Die Maschenprobe gibt an, wieviel Maschen bzw. Reihen auf 10 cm benötigt werden. Auf unseren Wollumbändern und in den Katalogen finden Sie die Angaben für glatt rechts gestrickt, in unseren Anleitungen die Angaben für das jeweilige Muster. Damit Sie ein perfektes Ergebnis erzielen, ist es ratsam, vor Beginn jeder Handarbeit eine Maschenprobe im betreffenden Muster und mit der gewählten Wolle anzufertigen. Sie stricken oder häkeln ein ca. 15 x 15 cm großes Stück. Nun zählen Sie aus – am besten in der Mitte der Probe – wie viele Maschen bzw. Reihen 10 cm ergeben.

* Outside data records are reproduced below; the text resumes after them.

labial segment
Drosophila melanogaster, FlyBase phenotype annotations (phenotypic class, or the anatomical structure affected)

Most posterior of the gnathal segments. In the adult it bears a pair of fused appendages, the labia, and its ectodermal invaginations give rise to the salivary glands.

Identifier: FBbt:00000014
Parent terms: is a gnathal segment
Child terms with annotated genes: embryonic labial segment (16); larval labial segment (11); hypostomal sclerite (23); labial sensillum (33); adult labial segment (42)

Genes whose perturbation gives this phenotype (5):
- gt (giant): gt<YA82> PMID:3082519
- Scr (Sex combs reduced): Scr<7> PMID:1743486; Scr<14> PMID:1743486; Scr<6> PMID:1743486; 6 more
- slp1 (sloppy paired 1): slp1<Δ46G> PMID:7720559
- tsh (teashirt): tsh<hs.PdZ> (heat sensitive) PMID:7925029
- Dfd (Deformed): Dfd<hs.PK> (heat sensitive) PMID:1350559

Further genes annotated to more specific terms (76):
esc, cv-c, l(2)gd1, OtopLa, ppk28, kn, Galphao, Btk, mod, Ir51b, eya, pb, trx, Ir76b, Ir7a, robo2, Dll, kkv, Kap3, hry, Raf, fkh, Poxn, hb, trpl,
Ir94f, Ir25a, odd, tor, Ubx, retn, Gr32a, mam, Obp49a, salm, Gr8a, Gr22f, hh, apt, Gr64a, N, Ir67a, Ir7g, Cpsf160, ftz, TfAP-2, prd, hth, l(2)talc, alka,
Gr5a, zip, exd, TrpA1, spen, Gr22e, gustB, Gr39b, brk, Gr59c, Egfr, ss, stout, Gr9a, dpp, Dipr, tfd, cnc, Gr98a, Ir7c, fs(1)h, Ir56b, aos, wg, Gr33a,
gustA
Compound: SD-70
Species: Homo sapiens
Database: Probes & Drugs

Targets (15):
- ALOX12 (arachidonate 12-lipoxygenase, 12S type): biochemical pActivity 5.0
- CAWG_05553: cellular pActivity 5.71
- FBXO3 (F-box protein 3): biochemical pActivity 5.5
- HTT (huntingtin): biochemical pActivity 5.4
- KDM4C (lysine demethylase 4C): biochemical pActivity 4.52
- KDM4E (lysine demethylase 4E): biochemical pActivity 4.45
- L3MBTL1 (L3MBTL histone methyl-lysine binding protein 1): biochemical pActivity 4.45
- LEF: biochemical pActivity 5.0
- LMNA (lamin A/C): biochemical pActivity 5.05
- MAPK1 (mitogen-activated protein kinase 1): biochemical pActivity 5.9
- MITF (melanocyte inducing transcription factor): cellular pActivity 5.09
- RORC (RAR related orphan receptor C): biochemical pActivity 5.42
- SKA: biochemical pActivity 5.61
- TP53 (tumor protein p53): biochemical pActivity 5.4
- TSHR (thyroid stimulating hormone receptor): biochemical pActivity 4.8
Organism: Homo sapiens
Source: Harmonizome dataset COSMIC Cell Line Gene Mutation Profiles
Set type: cell line
Association: gene-cell line associations by mutation of gene in cell line
Measurement: gene mutation by data aggregation

Genes (393):
PIK3CB, EPHB6, OR4A5, USF3, SOX30, XRN1, PRDM8, SMYD1, NFXL1, CACNA1E, ASXL1, MC1R, CNTN4, CAMK2A, SH2D4B, THEMIS, CEP43, ARHGAP45, SYNE2, CRACR2A, SH3BP1, ELFN2, MOGAT3, MECP2, CDCA5,
DNAJC13, ZNF429, SLC47A2, PAOX, LTBP4, TNFRSF13B, SLC26A8, EVPL, PTGS2, CUL4B, CTIF, SYNE1, PLCH1, MIB1, SLC2A8, KAT6B, NXPE3, NAV1, NRXN3, SLC35F4, KIAA0930, PABPC1, CBX2, IL23R, KCNQ3,
CXCR1, MED24, KRT6A, L3MBTL1, CASP8AP2, IL33R, ATP7B, SGSM1, ACP3, KLHL38, USP33, BLTP3B, ANAPC2, CLCN5, TDRD3, FLOT2, TGIF1, CDH22, PGA4, PCDHGB1, TMEM255B, RPAP1, KMT2C, CCDC60, STOML2,
ZBBX, LRFN1, FBLIM1, RSKR, PIGL, NXF5, TRIM29, EP400P1, CHEK2, DCTN1, MUC19, CEP164, ABCB8, ZBTB48, NOSIP, TRIM5, RNF215, NCAPH2, DNAH7, TENM2, GNAI3, GHSR, SPEG, CLSTN2, PLG,
ANXA11, FAM50A, SLC6A17, PHF24, QRICH2, ZIM2, NADK, TMEM187, RBM4B, CCT8L2, NBPF20, AGBL4, TNIP1, MUCL3, KHDRBS2, BRD9, SLC38A6, KLHL12, ADAMTS9, SEMA3E, TYW2, CEP350, COL6A3, TLR4, NCAPD3,
PRKD3, ARHGAP23, BTN3A1, GLIS3, CTSZ, CCDC116, HS6ST2, CCDC149, CLEC17A, HINFP, RIOK1, GPR63, CPSF1, RP1, IMMP2L, ALKBH5, DMRTB1, TPM2, CRNKL1, SLC6A4, ALG13, TEKT1, SLC22A25, CAMTA1, MYNN,
OR2T10, PGA5, CAMKV, RPRD2, ARRB1, SCML4, SMARCAL1, CDK5RAP2, NEU1, PLCG2, ARFGAP1, ERCC6, CDK20, PRAMEF16, MRTFA, ZNF628, FXYD4, ZNF292, VEPH1, FBXL6, F8, OR2L3, SRSF11, SYDE2, MGAM,
RNH1, GIPR, OR14K1, OR4D9, REXO1, RYR2, KCTD9P2, TTC7A, VCAN, KRTAP10-6, SVIL, RYR3, CSNK1E, INTS7, EPB41L4B, ATP6V1B1, LRP1, PCDHGC3, KLHDC1, AMIGO2, ENTPD7, TTLL7, WDR49, EXOC3, USP24,
ATM, PPP2R5A, SNAI3, CLDN16, DNAJC6, IFNA21, MCOLN2, POLE, RFXANK, RAD50, PTDSS1, PROS1, NRXN2, VSIG1, HAUS3, ZFHX4, TNXB, SYPL2, ACAD11, C5AR2, FGF22, NANOS3, ITPRID1, LIMK2, MGA,
STXBP5L, CLCN2, PGGHG, EIF4A2, SHISA9, PIGT, RBM19, ITIH2, FAM182A, SAP130, RBM12B, SEC23IP, ZNF613, PIK3R4, IGFN1, MXRA5, TROAP, CLDN25, OR7G1, ZNF248, ZNF710, SHE, PPOX, ABCC2, PHKG2,
DNASE2, SLC9A9, R3HCC1L, DIDO1, KALRN, KCNH3, FLT4, TMEM131, STAG3, LAGE3, SSX1, NCDN, RHOA, SIN3B, PRKG2, PCDHGA12, FLG2, LRRK2, CLRN3, UBL3, ZNF614, EFCAB5, GTF2F1, GGT1, PAM,
MARCHF11, QPCT, EFNB1, RUVBL1, CNNM3, AP5Z1, SLC22A6, ZNF775, OR1M1, GBP4, IMPG1, LRRC41, ACOT11, ZNF696, GDF6, PRKACG, MYO3B, SPTA1, FAM167A, ADCK2, CDAN1, TMCC3, HELZ, ADAMTSL3, NUP107,
THBS4, MBL2, ST7, CGB2, BRCA2, UFD1, CCNB3, HLA-C, SYNPO2L, SCN3A, FBXO17, CARMIL2, ZBTB11, ERICH6, ANO1, PHEX, ZNHIT6, ACVRL1, SLC5A5, LAIR2, OC90, VSIG8, CATSPER4, SELP, RAB3GAP2,
BTBD9, MYORG, PIGN, ARHGAP4, ZNF607, OGG1, NUP205, ARMC9, GORASP2, ZNF521, PSIP1, HIRIP3, ADGRL2, SPOP, ARNT, GPR153, MYO1B, MUC12, SPATA31A6, IFT88, ATF7IP, HLA-B, NOMO1, RSBN1, DNM2,
OR5L2, RXRA, UQCR11, PLEKHA2, PAX6, DNAJC17, LRIF1, CTRL, TP53, WDR6, SEMA5A, BLK, YME1L1, ERBIN, CCT5, ANKRD6, OR10J1, RLF, LCA10, LRTM2, RAB1A, EPHB2, CACNA1C, TRRAP, BBS1,
GABRA1, SAA3P, PRRT4, ENTR1, ITIH5, EMILIN1, ZNF609, SARS2, DOT1L, MUSK, NPAS4, TSEN34, RASA1, GOLGA8F, TPRA1, PCDHA2, IRAK1, HEATR6

Gene list: OVCAR-4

Achten Sie darauf, dass Ihr Musterfleck glatt aufliegt und nicht verzogen ist.

Sollte Ihre Maschenprobe nicht mit den Angaben in der Anleitung übereinstimmen, so wählen Sie eine andere Nadelstärke – dickere Nadeln, wenn Sie auf 10 cm mehr Maschen und Reihen zählen und dünnere Nadeln, wenn Sie weniger Maschen und Reihen zählen. Wenn Sie gerne nach eigenen Entwürfen arbeiten, können Sie anhand der Maschenprobe die benötigten Maschen bzw. Reihen errechnen.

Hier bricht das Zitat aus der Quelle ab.